Unfortunately, it becomes necessary to fail students sometimes to ensure that students have a better comprehension of concepts taught during the course. Students go on to become productive members of society which require the necessary training.
Why Teachers Fail Students
There’re various reasons why a teacher might fail students. And while we cannot take a look at all these reasons, we’ll take a look at a few.
Poor Academic Performance
Poor academic performance is the leading cause of student repetition. A teacher’s job is to ensure that their students receive the necessary academic training and they leverage examinations, assignments, and other forms of assessments to determine the level of comprehension of each student.
Students who are unable to meet the outlined target from these assessments may then be required to repeat the grade before progressing to a higher grade. Unfortunately, students find it difficult to see the positive aspects of repeating a grade.
Teachers put a lot of effort into ensuring that they present lessons that are easy to understand and also examples that may be relevant to their students and their modern lifestyle.
It can be quite annoying when some students refuse to attend the teacher’s class or constantly miss some classes. Most teachers would put in the effort to identify the reason behind the student’s habitual absence from their classes.
In cases where the teacher receives no justifiable reason for the behavior, the student would be given a few warnings. Students who continue to miss classes would most likely underperform which could lead to the teacher failing them.
Missing Academic Work
Education goes hand in hand with assessment and teachers leverage various forms of assessment. And while examinations could make up some percentage of the total assessment, teachers leverage other forms of assessment including assignments and other activities.
Students who neglect these could end up with lower grades even in cases where they perform well in final examinations. In such cases, the teacher may end up failing the student.
Teachers are responsible for training their students to prepare them for life after school. Unfortunately, some students with behavior problems go the distance to make the teacher’s job more difficult.
These students can be outright disruptive to lessons and rude towards their teachers.

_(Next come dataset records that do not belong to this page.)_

Kinase: EIF2AK4 (eukaryotic translation initiation factor 2 alpha kinase 4)
Species: Homo sapiens
Database: KEA3, STRING library
Content: functional partners from STRING

Associated proteins (1139):
A1BG-AS1, AANAT, AAR2, AARS1, AARS2, AASDH, AASDHPPT, AASS, ABCB10, ABCB8, ABCB9, ABCE1, ABCF1, ABCF2, ABCF3, ABRAXAS2, ACACA, ACACB, ACAP2, ACE2, ACLY, ACOT11, ACOT12, ACP1, ACSF2,
ACSF3, ACTA1, ACTA2, ACTB, ACTC1, ACTG1, ACTG2, ACVRL1, ADCK2, ADI1, ADK, ADPGK, AFG1L, AFG3L2, AGXT, AHR, AIFM3, AIMP1, AIMP2, AKT1, AKT1S1, ALB, ALDH18A1, AMBRA1, AMN1,
ANG, ANKRD45, ANXA5, AP2A1, AP2A2, APAF1, APOC4, APP, APRT, ARG1, ASMTL, ASNS, ASNSD1, ASPG, ASS1, ATF3, ATF4, ATF5, ATF6, ATF6B, ATG10, ATG12, ATG13, ATG14, ATG16L1,
ATG3, ATG5, ATG7, ATIC, ATP5F1B, ATR, ATXN2, AZIN1, BACE1, BAG2, BCAT1, BCAT2, BCKDK, BCL2L1, BCL2L11, BCS1L, BECN1, BIN1, BMPR2, BOLA2, BOLA2B, BRF1, BRIX1, BTBD19, BTBD6,
BTBD9, BUB1B, BZW1, BZW2, C18orf32, C1QB, C4A, C4B, CAD, CALR, CAMK4, CANX, CAPRIN1, CARNS1, CARS1, CARS2, CASP3, CASP8, CAT, CAV1, CBLN2, CCND1, CCNDBP1, CD19, CD274,
CD28, CD80, CD86, CDA, CDC23, CDC37, CDC37L1, CDK11A, CDK11B, CDK8, CDKN1A, CEBPA, CEBPB, CELF1, CERS2, CERS4, CERS5, CERS6, CHAC1, CLPP, CLUH, COASY, COPS3, COQ3, CPEB1,
CPS1, CREB1, CREB3L1, CREB3L2, CREB3L3, CROT, CRPPA, CRYL1, CSDC2, CSF2, CSNK1D, CSNK1E, CTH, CTLA4, CTNNA1, CTNNA2, CTNNA3, CTNNAL1, CTPS1, CTPS2, CTTNBP2, CTU1, CXCL8, CYB5D1, CYCS,
CYP1A1, CYP2B6, DAAM1, DAAM2, DAB2IP, DALRD3, DARS1, DARS2, DAW1, DCAKD, DCP1A, DCP2, DCTPP1, DDIT3, DDIT4, DDX10, DDX18, DDX31, DDX3X, DDX55, DDX6, DDX60, DDX60L, DECR1, DEF8,
DENR, DEPTOR, DHFR, DHFR2, DHX29, DHX36, DHX58, DHX9, DICER1, DIMT1, DIP2A, DIP2B, DIP2C, DIRC3, DIS3, DIS3L, DIS3L2, DKC1, DLD, DNAJB1, DNAJB9, DNAJC10, DNAJC17, DNAJC24, DNAJC3,
DOCK4, DPAGT1, DRG1, DROSHA, DTD1, DUT, DYRK3, E2F1, E2F2, E2F3, E2F4, E2F5, E2F6, E2F7, E2F8, EARS2, EDC3, EDC4, EDEM1, EDF1, EEF1A1, EEF1A2, EEF1E1, EEF1G, EEF2,
EEF2K, EEFSEC, EFL1, EFNA5, EFTUD2, EIF1, EIF1AX, EIF1B, EIF2A, EIF2AK1, EIF2AK2, EIF2AK3, EIF2B1, EIF2B2, EIF2B3, EIF2B4, EIF2B5, EIF2D, EIF2S1, EIF2S2, EIF2S3, EIF3A, EIF3B, EIF3C, EIF3CL,
EIF3D, EIF3E, EIF3F, EIF3G, EIF3H, EIF3I, EIF3J, EIF3M, EIF4A1, EIF4A2, EIF4A3, EIF4B, EIF4E, EIF4E1B, EIF4EBP1, EIF4EBP2, EIF4EBP3, EIF4ENIF1, EIF4G1, EIF4G2, EIF4G3, EIF4H, EIF5, EIF5A, EIF5A2,
EIF5AL1, EIF5B, EIF6, ELAC1, ELAC2, ELAVL1, ELF2, EML1, EP300, EPHX2, EPRS1, ERN1, ERN2, ERO1A, ERO1B, ETS2, EXOC7, FAAH, FAAH2, FAM153B, FARS2, FARSA, FARSB, FASN, FBH1,
FBXL12, FBXL13, FBXL14, FBXL15, FBXL16, FBXL17, FBXL19, FBXL22, FBXL3, FBXL4, FBXL6, FBXL7, FBXL9P, FBXO39, FDXACB1, FGF21, FHDC1, FKBP1A, FLCN, FMN1, FMN2, FMNL1, FMR1, FOXO3, FOXP3,
FTSJ1, FUS, FXR1, G3BP1, G3BP2, GABARAP, GABARAPL1, GABARAPL2, GADD45A, GAPDH, GAPDHS, GARS1, GART, GATB, GCDH, GCG, GCH1, GCK, GCN1, GFM1, GFM2, GFPT1, GLS, GLS2, GLUD1,
GLUL, GMPR, GMPR2, GMPS, GOLGB1, GPD1, GPD1L, GPD2, GPI, GPR35, GPT, GPT2, GRID2IP, GSPT1, GSPT2, GSTM2, GTPBP10, GTPBP2, GTPBP6, GUF1, HAL, HAMP, HARS1, HARS2, HBS1L,
HDAC1, HDAC6, HDC, HDDC3, HELZ2, HERPUD1, HGD, HHAT, HIBCH, HIF1A, HIPK3, HK1, HMBS, HMGCL, HMGCLL1, HMOX1, HNRNPA1, HNRNPD, HPGDS, HRAS, HSCB, HSF1, HSF2, HSP90AA1, HSP90AB1,
HSP90B1, HSPA12A, HSPA12B, HSPA13, HSPA14, HSPA1A, HSPA1B, HSPA1L, HSPA2, HSPA4, HSPA4L, HSPA5, HSPA6, HSPA8, HSPA9, HSPBP1, HSPE1, HSPH1, HTT, HUNK, HYOU1, IARS1, IARS2, IBTK, IDH3A,
IDH3B, IDH3G, IDO1, IDO2, IFIH1, IFNAR1, IGBP1, IGF1, IL10, IL17A, IL2, IL4, IL6, ILF3, ILK, IMP3, IMPA1, IMPA2, IMPACT, IMPDH1, IMPDH2, INF2, INS, IP6K1, IP6K2,
IP6K3, IPMK, IPO4, IPO5, IPO7, IPO8, IRF3, IRF7, IRS1, ISCU, ISYNA1, ITGAM, ITGAX, ITPKA, ITPKB, ITPKC, JARID2, JUN, JUNB, JUND, KARS1, KCNA5, KCNK3, KDELR1, KDM2A,
KDM2B, KDM5A, KDM5B, KDM5C, KDM6A, KDM6B, KEAP1, KLHDC4, KMO, LAP3, LARS1, LARS2, LDHA, LDHAL6A, LDHAL6B, LDHB, LDHC, LEP, LILRB4, LONP1, LRRC47, LRRC57, LSM1, LSM4, LTV1,
MAF1, MALSU1, MANF, MAP1A, MAP1LC3B, MAP3K14, MAP3K19, MAP3K2, MAP3K3, MAPK1, MAPK11, MAPK12, MAPK13, MAPK14, MAPK3, MAPK7, MAPK8, MARS1, MARS2, MAT1A, MAT2A, MATR3, MBTPS1, MBTPS2, MCAT,
MDH1, MDH1B, MDH2, MDM4, MELK, METTL15, METTL21C, MGST3, MINDY1, MINDY2, MKNK1, MLST8, MLXIPL, MPPED2, MPST, MRE11, MRI1, MRM1, MRM3, MRPL1, MRPL12, MRPL13, MRPL15, MRPL16, MRPL17,
MRPL2, MRPL20, MRPL21, MRPL22, MRPL27, MRPL3, MRPL32, MRPL33, MRPL39, MRPL4, MRPL44, MRPL45, MRPL58, MRPS10, MRPS11, MRPS15, MRPS16, MRPS2, MRPS5, MRPS6, MRPS7, MRPS9, MRRF, MRTO4, MSRA,
MT-CO2, MTFMT, MTG2, MTHFD2, MTHFD2L, MTIF2, MTIF3, MTOR, MTR, MTRF1, MTRF1L, MTRFR, MYC, MYD88, MYH1, MYH10, MYH11, MYH3, MYH4, MYH6, MYH7, MYH7B, MYH8, MYH9, MZF1,
NAMPT, NANS, NAPEPLD, NAPRT, NARF, NARS1, NARS2, NBR1, NDUFAB1, NDUFAF1, NDUFB11, NEIL3, NFE2L2, NFKBIA, NFKBIB, NFS1, NFU1, NGDN, NIM1K, NKTR, NLRP12, NME8, NOB1, NOM1, NOP56,
NOP58, NPEPL1, NPSR1, NSFL1C, NSUN2, NTHL1, NUTF2, OAT, ODC1, OGDH, OGT, OLA1, OSGEP, OSGEPL1, OTC, P4HB, PABPC1, PAICS, PAIP1, PALM2AKAP2, PARK7, PARS2, PASK, PBK, PBLD,
PCBP1, PCBP2, PCK2, PCMT1, PCMTD1, PCMTD2, PCNA, PDCD11, PDCD4, PDCD5, PDF, PDIA3, PDIA4, PDPK1, PEPD, PFKM, PGK1, PGK2, PHB1, PHB2, PHGDH, PI4KA, PI4KB, PIK3C2A, PIK3C2B,
PIK3C2G, PIK3C3, PIK3CA, PIK3CB, PIK3CD, PIK3CG, PIK3R4, PIM1, PIM2, PIM3, PINK1, PIP4K2A, PIP5K1B, PISD, PJA2, PKLR, PKM, PLPBP, PMAIP1, PMM1, PMM2, PNMA8B, POLG2, POLH, POLI,
POLK, POLR1A, POLR1B, POLR1C, POLR2A, POLR2B, POLR2C, POLR3A, POLR3B, POTEE, POTEF, POTEI, POTEJ, PPA1, PPID, PPIG, PPP1CA, PPP1CB, PPP1CC, PPP1R11, PPP1R15A, PPP1R15B, PPP1R7, PPP2R5A, PPP3CA,
PPP3CB, PPP3CC, PPP4C, PPP5C, PPP6C, PPP6R1, PPP6R2, PPP6R3, PRDX2, PRF1, PRKAA1, PRKAA2, PRKDC, PRKRA, PRPF19, PRPF31, PRPF4, PRPF6, PRPF8, PRSS57, PSAT1, PSEN1, PSMC1, PSMD6, PTEN,
PTGES3, PTGES3L, PTPA, PTRH1, PTS, PUM3, PUS1, PUS3, PUSL1, PYCR1, QRSL1, QTRT1, QTRT2, RACK1, RAN, RANBP6, RARS1, RARS2, RASA1, RASAL2, RASAL3, RB1, RB1CC1, RBKS, RBL1,
RBL2, RBM25, REEP2, REPS1, REV1, REXO2, RFK, RHBDL3, RHEB, RHO, RIC1, RICTOR, RIDA, RIGI, RIOK1, RIOK2, RNASEL, RNF187, RPAP1, RPIA, RPL10, RPL10L, RPL11, RPL13A, RPL17,
RPL23, RPL23A, RPL27A, RPL29, RPL3, RPL35, RPL36, RPL36A, RPL36AL, RPL39, RPL39L, RPL3L, RPL4, RPL7, RPL7A, RPL7L1, RPL8, RPL9, RPLP0, RPLP1, RPLP2, RPS13, RPS14, RPS15, RPS15A,
RPS16, RPS18, RPS19, RPS2, RPS20, RPS3, RPS4X, RPS5, RPS6, RPS6KB1, RPS6KB2, RPS8, RPS9, RPSA, RPSA2, RPTOR, RPUSD2, RRAGA, RRAGB, RRAGC, RRAGD, RSAD1, RTCB, RWDD1, RWDD4,
SARS1, SARS2, SART1, SBK2, SCD, SCGB1D4, SCLY, SCYL2, SDHC, SDSL, SEC61A1, SEC61A2, SEPHS1, SEPHS2, SERF2, SESN2, SF3B5, SGK1, SGK2, SGK3, SH2D1B, SH2D3A, SH2D3C, SH3GLB1, SH3PXD2A,
SH3PXD2B, SHMT1, SHMT2, SIL1, SIRT1, SIRT2, SIRT3, SIRT4, SIRT5, SIRT6, SIRT7, SKIC2, SLC11A1, SLC11A2, SLC1A1, SLC1A2, SLC1A4, SLC1A5, SLC1A6, SLC1A7, SLC20A1, SLC20A2, SLC25A1, SLC25A26, SLC2A1,
SLC2A10, SLC2A12, SLC2A13, SLC2A6, SLC2A8, SLC36A1, SLC38A1, SLC38A2, SLC38A9, SLC3A2, SLC43A1, SLC6A19, SLC7A1, SLC7A11, SLC7A5, SLC7A6, SLC8A2, SLC9C2, SMAD4, SMAD9, SMC5, SMG1, SMG5, SMKR1, SOCS3,
SOD1, SOD2, SPG7, SPO11, SQOR, SQSTM1, SREBF1, SREBF2, SRP54, SRRM1, SRSF4, SRSF5, SRSF6, SRXN1, STARD9, STAT1, STAT3, STAU1, STIP1, STK11, STK40, STRADA, STUM, SUCLG1, SUPT5H,
SYNGAP1, TAF4, TAF4B, TALDO1, TAP1, TAP2, TARBP1, TARS1, TARS2, TARS3, TAS1R1, TAS1R3, TBC1D7, TBCE, TBK1, TBL2, TBX4, TCF4, TCOF1, TDO2, TFAM, TFB1M, TFB2M, TFEB, TGFBRAP1,
THG1L, THNSL1, THNSL2, THUMPD1, TIA1, TIAL1, TIMM17A, TIMM17B, TIMM44, TKT, TLR1, TLR10, TLR2, TLR3, TLR4, TLR5, TLR6, TLR7, TLR8, TLR9, TMBIM6, TMEM116, TNF, TNFRSF10B, TNFRSF17,
TNFSF13B, TNRC6A, TOP2A, TOP2B, TOP3A, TOP3B, TP53, TP53RK, TPH1, TPI1, TPK1, TRAF2, TRAP1, TRIB1, TRIB2, TRIB3, TRIM69, TRIT1, TRMT6, TRMT61A, TRMT61B, TRMU, TRNT1, TRRAP, TRUB1,
TRUB2, TSC1, TSC2, TSEN2, TSEN34, TSFM, TSR1, TSSK1B, TSSK2, TSSK3, TSSK4, TSSK6, TST, TTBK1, TTBK2, TTC4, TTF2, TTK, TUBB, TUFM, TXN, TXNRD1, TYMS, UAP1, UBE2E2,
UBE2E3, UBE2T, UBIAD1, UBL3, UBR1, UBXN7, UCP1, UEVLD, UGDH, ULK1, ULK2, UMPS, UNC119, UNK, UPF1, UQCC2, UQCRFS1, URM1, UROD, USP10, UTP14A, UTP14C, VARS1, VARS2, VCL,
VCP, VEGFA, VPS29, VPS39, VRK1, VRK2, VRK3, WARS1, WARS2, WDFY3, WDFY4, WDR31, WDR36, WDR54, WDTC1, WEE1, WEE2, WFS1, WIPI1, WRNIP1, XBP1, XIAP, XPOT, XRN1, YARS1,
YARS2, YBEY, YBX1, YME1L1, YRDC, YTHDC2, ZC3H15, ZC3H3, ZFP36, ZFYVE1, ZFYVE19, ZMYND10, ZNRF2, ZSCAN1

And while teachers may not take any action against such students that could impact their grades, the teacher is less likely to bump up the student’s grade even when an additional 0.5-point mark could give them a passing grade.
Academic Integrity Breach
Educational institutions take any academic integrity issues very seriously. They expect their students to be honest in their academics and students caught plagiarizing could be heavily punished.
Punishments include cancelation of paper to dismissal from the institution. Students who end up with a canceled paper would repeat the grade. However, this punishment may be on the lesser side in most cases.